» TASK DESCRIPTION: Transcribe the records word for word, beginning with the first line and ending with the line that contains "1. ATP:cob(I)yrinic acid-a,c-diamide"; include nothing else.

◇ ◇ ◇ ◇

Enterobacter-Hormaechei (paromita98/RECONSTRUCTION-OF-GENOME-SCALE-METABOLIC-MODEL): adenosylcobinamide-GDP salvage from cobinamide I
Organism: Enterobacter hormaechei
4 reactions and 1 gene.

1. ATP:cob(I)yrinic acid-a,c-diamide Cobeta-adenosyltransferase (rxn03535_c0), EC 2.5.1.17
   ATP + Cob(I)yrinate diamide ⇌ Triphosphate + Adenosyl cobyrinate diamide  (cytosol)
   Genes: NZ_CP035385_1_2619784_2620371

2. ATP:cobinamide Cobeta-adenosyltransferase (rxn05029_c0), EC 2.5.1.17
   ATP + Cobinamide ⇌ Triphosphate + Adenosyl cobinamide  (cytosol)
   Genes: NZ_CP035385_1_2619784_2620371

3. ATP:cob(I)alamin Co-beta-adenosyltransferase (rxn08194_c0), EC 2.5.1.17
   ATP + Cbl ⇌ Triphosphate + Calomide  (cytosol)
   Genes: NZ_CP035385_1_2619784_2620371

4. cob(I)alamin adenosyltransferase (rxn10091_c0), EC 2.5.1.17
   H2O + ATP + Cbl → PPi + Phosphate + H+ + Calomide  (cytosol)
   Genes: NZ_CP035385_1_2619784_2620371
* L-Homoserine <=> O-Succinyl-L-homoserine. Succinyl-CoA + L-Homoserine <=> CoA + O-Succinyl-L-homoserine (R01777, EC 2.3.1.46). Catalysed by homoserine O-succinyltransferase/O-acetyltransferase: metA (NT01CX_1211).
* L-Threonine <=> 2-Oxobutanoate. L-Threonine <=> 2-Oxobutanoate + Ammonia (R00996, EC 4.3.1.19). Catalysed by threonine dehydratase: ilvA.
* Aminofructose 6-phosphate <=> Iminoerythrose 4-phosphate. Aminofructose 6-phosphate + D-Ribose 5-phosphate <=> Iminoerythrose 4-phosphate + Sedoheptulose 7-phosphate (R06590, EC 2.2.1.1). Catalysed by transketolase: NT01CX_1267, NT01CX_1268.
* AMP <=> ADP. ATP + AMP <=> 2 ADP (R00127, EC 2.7.4.3). Catalysed by adenylate kinase: NT01CX_1136.
* IMP <=> 1-(5'-Phosphoribosyl)-5-formamido-4-imidazolecarboxamide. IMP + H2O <=> 1-(5'-Phosphoribosyl)-5-formamido-4-imidazolecarboxamide (R01127, EC 3.5.4.10). Catalysed by phosphoribosylaminoimidazolecarboxamide formyltransferase / IMP cyclohydrolase: purH (NT01CX_2419).
* IMP <=> Xanthosine 5'-phosphate. IMP + NAD+ + H2O <=> Xanthosine 5'-phosphate + NADH + H+ (R01130, EC 1.1.1.205). Catalysed by IMP dehydrogenase: guaB (NT01CX_0460).
* Xanthosine 5'-phosphate <=> Xanthine. Xanthosine 5'-phosphate + Diphosphate <=> Xanthine + 5-Phospho-alpha-D-ribose 1-diphosphate (R02142, EC 2.4.2.22, 2.4.2.8). Catalysed by hypoxanthine phosphoribosyltransferase: NT01CX_1039, NT01CX_1811; xanthine phosphoribosyltransferase: NT01CX_0402.
* Xanthosine <=> Xanthine. Xanthosine + Orthophosphate <=> Xanthine + alpha-D-Ribose 1-phosphate (R02297, EC 2.4.2.1). Catalysed by purine-nucleoside phosphorylase: NT01CX_1498; purine-nucleoside phosphorylase: deoD (NT01CX_2329).
* L-Asparagine <=> L-Aspartate. ATP + L-Aspartate + Ammonia <=> AMP + Diphosphate + L-Asparagine (R00483, EC 6.3.1.1). Catalysed by aspartate--ammonia ligase: asnA (NT01CX_1288).
* (S)-Lactate <=> Pyruvate. (S)-Lactate + NAD+ <=> Pyruvate + NADH + H+ (R00703, EC 1.1.1.27). Catalysed by L-lactate dehydrogenase: NT01CX_0236.
* 5-Phosphoribosylamine <=> 5-Phospho-alpha-D-ribose 1-diphosphate. 5-Phosphoribosylamine + Diphosphate + L-Glutamate <=> L-Glutamine + 5-Phospho-alpha-D-ribose 1-diphosphate + H2O (R01072, EC 2.4.2.14). Catalysed by amidophosphoribosyltransferase: purF (NT01CX_2422).
* L-Leucine <=> 4-Methyl-2-oxopentanoate. L-Leucine + 2-Oxoglutarate <=> 4-Methyl-2-oxopentanoate + L-Glutamate (R01090, EC 2.6.1.42). Catalysed by branched-chain amino acid aminotransferase: ilvE, NT01CX_1857.
* Butanoyl-CoA <=> Crotonoyl-CoA. Butanoyl-CoA + FAD <=> FADH2 + Crotonoyl-CoA (R01175, EC 1.3.8.1). Catalysed by butyryl-CoA dehydrogenase: NT01CX_0473, NT01CX_2324.
* beta-D-Glucose <=> beta-D-Glucose 6-phosphate. ATP + beta-D-Glucose <=> ADP + beta-D-Glucose 6-phosphate (R01600, EC 2.7.1.2). Catalysed by glucokinase: NT01CX_2039.
* Apo-[acyl-carrier protein] <=> Acyl-carrier protein. CoA + Apo-[acyl-carrier protein] <=> Adenosine 3',5'-bisphosphate + Acyl-carrier protein (R01625, EC 2.7.8.7). Catalysed by holo-[acyl-carrier protein] synthase: acpS (NT01CX_1261).
* alpha-D-Glucose <=> alpha-D-Glucose 6-phosphate. ATP + alpha-D-Glucose <=> ADP + alpha-D-Glucose 6-phosphate (R01786, EC 2.7.1.2). Catalysed by glucokinase: NT01CX_2039.
* N-Acetylornithine <=> N-Acetyl-L-glutamate 5-semialdehyde. N-Acetylornithine + 2-Oxoglutarate <=> N-Acetyl-L-glutamate 5-semialdehyde + L-Glutamate (R02283, EC 2.6.1.11). Catalysed by acetylornithine/N-succinyldiaminopimelate aminotransferase: argD (NT01CX_2381).
* (R,R)-Butane-2,3-diol <=> (R)-Acetoin. (R,R)-Butane-2,3-diol + NAD+ <=> (R)-Acetoin + NADH + H+ (R02946, EC 1.1.1.4). Catalysed by (R,R)-butanediol dehydrogenase / meso-butanediol dehydrogenase / diacetyl reductase: NT01CX_0344.
* (S)-3-Hydroxybutanoyl-CoA <=> Crotonoyl-CoA. (S)-3-Hydroxybutanoyl-CoA <=> Crotonoyl-CoA + H2O (R03026, EC 4.2.1.150). Catalysed by short-chain-enoyl-CoA hydratase: NT01CX_0474.
* (S)-2-Methylbutanoyl-CoA <=> 2-Methylbut-2-enoyl-CoA. (S)-2-Methylbutanoyl-CoA + Acceptor <=> 2-Methylbut-2-enoyl-CoA + Reduced acceptor (R03172, EC 1.3.8.1). Catalysed by butyryl-CoA dehydrogenase: NT01CX_0473, NT01CX_2324.
* 5'-Phosphoribosylglycinamide <=> 5'-Phosphoribosyl-N-formylglycinamide. 10-Formyltetrahydrofolate + 5'-Phosphoribosylglycinamide <=> Tetrahydrofolate + 5'-Phosphoribosyl-N-formylglycinamide (R04325, EC 2.1.2.2). Catalysed by phosphoribosylglycinamide formyltransferase 1: purN (NT01CX_2420).
* 5'-Phosphoribosyl-N-formylglycinamide <=> 2-(Formamido)-N1-(5'-phosphoribosyl)acetamidine. ATP + 5'-Phosphoribosyl-N-formylglycinamide + L-Glutamine + H2O <=> ADP + Orthophosphate + 2-(Formamido)-N1-(5'-phosphoribosyl)acetamidine + L-Glutamate (R04463, EC 6.3.5.3). Catalysed by phosphoribosylformylglycinamidine synthase: NT01CX_2418.
Cardiolipin Biosynthesis CL(a-13:0/i-14:0/i-12:0/i-24:0) (SMP0046023, PW046929)

Organism: Homo sapiens
Category: Metabolite Pathway / Disease

Summary
Cardiolipin (CL) is an important component of the inner mitochondrial membrane where it constitutes about 20% of the total lipid composition. It is essential for the optimal function of numerous enzymes that are involved in mitochondrial energy metabolism. (Wikipedia) Cardiolipin biosynthesis occurs mainly in the mitochondria, but there also exists an alternative synthesis route for CDP-diacylglycerol that takes place in the endoplasmic reticulum. This second route may supplement this pathway. All membrane-localized enzymes are coloured dark green in the image. First, dihydroxyacetone phosphate (or glycerone phosphate) from glycolysis is used by the cytosolic enzyme glycerol-3-phosphate dehydrogenase [NAD(+)] to synthesize sn-glycerol 3-phosphate. Second, the mitochondrial outer membrane enzyme glycerol-3-phosphate acyltransferase esterifies an acyl-group to the sn-1 position of sn-glycerol 3-phosphate to form 1-acyl-sn-glycerol 3-phosphate (lysophosphatidic acid or LPA). Third, the enzyme 1-acyl-sn-glycerol-3-phosphate acyltransferase converts LPA into phosphatidic acid (PA or 1,2-diacyl-sn-glycerol 3-phosphate) by esterifying an acyl-group to the sn-2 position of the glycerol backbone. PA is then transferred to the inner mitochondrial membrane to continue cardiolipin synthesis. Fourth, magnesium-dependent phosphatidate cytidylyltransferase catalyzes the conversion of PA into CDP-diacylglycerol. Fifth, CDP-diacylglycerol--glycerol-3-phosphate 3-phosphatidyltransferase synthesizes phosphatidylglycerophosphate (PGP). Sixth, phosphatidylglycerophosphatase and protein-tyrosine phosphatase dephosphorylates PGP to form phosphatidylglycerol (PG). Last, cardiolipin synthase catalyzes the synthesis of cardiolipin by transferring a phosphatidyl group from a second CDP-diacylglycerol to PG. It requires a divalent metal cation cofactor. Newly synthesized cardiolipins undergo remodeling, a process carried out by the enzyme tafazzin. A mutated tafazzin gene disrupts this post-synthetic remodeling and causes Barth syndrome (BTHS), an X-linked human disease (PMID: 16973164). BTHS patients seem to lack acyl specificity and consequently, many potential cardiolipin species can exist (PMID: 16226238).

Proteins
Phosphatidate cytidylyltransferase 2 (CDS2, O95674); Cardiolipin synthase (CRLS1, Q9UJA2); CDP-diacylglycerol--glycerol-3-phosphate 3-phosphatidyltransferase, mitochondrial (PGS1, Q32NB8); Glycerol-3-phosphate acyltransferase 1, mitochondrial (GPAM, Q9HCL2); Glycerol-3-phosphate dehydrogenase [NAD(+)], cytoplasmic (GPD1, P21695); Phosphatidylglycerophosphatase and protein-tyrosine phosphatase 1 (PTPMT1, Q8WUK0); 1-acyl-sn-glycerol-3-phosphate acyltransferase epsilon (AGPAT5, Q9NUQ2)

Metabolites
Anteisotridecanoyl-CoA; CDP-DG(a-13:0/i-14:0); CDP-DG(i-12:0/i-24:0); CL(a-13:0/i-14:0/i-12:0/i-24:0); Coenzyme A; Cytidine monophosphate; Cytidine triphosphate; Dihydroxyacetone phosphate; Glycerol 3-phosphate; Hydrogen Ion; Isotetradecanoyl-CoA; LPA(a-13:0/0:0); NAD; NADH; PA(a-13:0/i-14:0); PG(a-13:0/i-14:0); PGP(a-13:0/i-14:0); Phosphate; Pyrophosphate; Water

Reactions
1. NADH + Dihydroxyacetone phosphate + Hydrogen Ion => NAD + Glycerol 3-phosphate; enzyme: Glycerol-3-phosphate dehydrogenase [NAD(+)], cytoplasmic (GPD1)
2. Anteisotridecanoyl-CoA + Glycerol 3-phosphate => Coenzyme A + LPA(a-13:0/0:0); enzyme: Glycerol-3-phosphate acyltransferase 1, mitochondrial (GPAM)
3. LPA(a-13:0/0:0) + Isotetradecanoyl-CoA => Coenzyme A + PA(a-13:0/i-14:0); enzyme: 1-acyl-sn-glycerol-3-phosphate acyltransferase epsilon (AGPAT5)
4. Cytidine triphosphate + PA(a-13:0/i-14:0) => CDP-DG(a-13:0/i-14:0) + Pyrophosphate; enzyme: Phosphatidate cytidylyltransferase 2 (CDS2); EC 2.7.7.41
5. CDP-DG(a-13:0/i-14:0) + Glycerol 3-phosphate => Cytidine monophosphate + PGP(a-13:0/i-14:0); enzyme: CDP-diacylglycerol--glycerol-3-phosphate 3-phosphatidyltransferase, mitochondrial (PGS1); EC 2.7.8.5
6. Water + PGP(a-13:0/i-14:0) => PG(a-13:0/i-14:0) + Phosphate; enzyme: Phosphatidylglycerophosphatase and protein-tyrosine phosphatase 1 (PTPMT1)
7. CDP-DG(i-12:0/i-24:0) + PG(a-13:0/i-14:0) => Cytidine monophosphate + CL(a-13:0/i-14:0/i-12:0/i-24:0); enzyme: Cardiolipin synthase (CRLS1)

Linked pathways
Glycolysis via Dihydroxyacetone phosphate

References
PMID 16678169, PMID 21173190, PMID 22409430, PMID 18238778, PMID 16460752, PMID 24549054, PMID 7772607, PMID 14702039, PMID 17974005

◇ ◇ ◇ ◇

» ANSWER TO THIS PROBLEM:
Enterobacter-Hormaechei (paromita98/RECONSTRUCTION-OF-GENOME-SCALE-METABOLIC-MODEL): adenosylcobinamide-GDP salvage from cobinamide I
Organism: Enterobacter hormaechei
4 reactions and 1 gene.

1. ATP:cob(I)yrinic acid-a,c-diamide Cobeta-adenosyltransferase (rxn03535_c0), EC 2.5.1.17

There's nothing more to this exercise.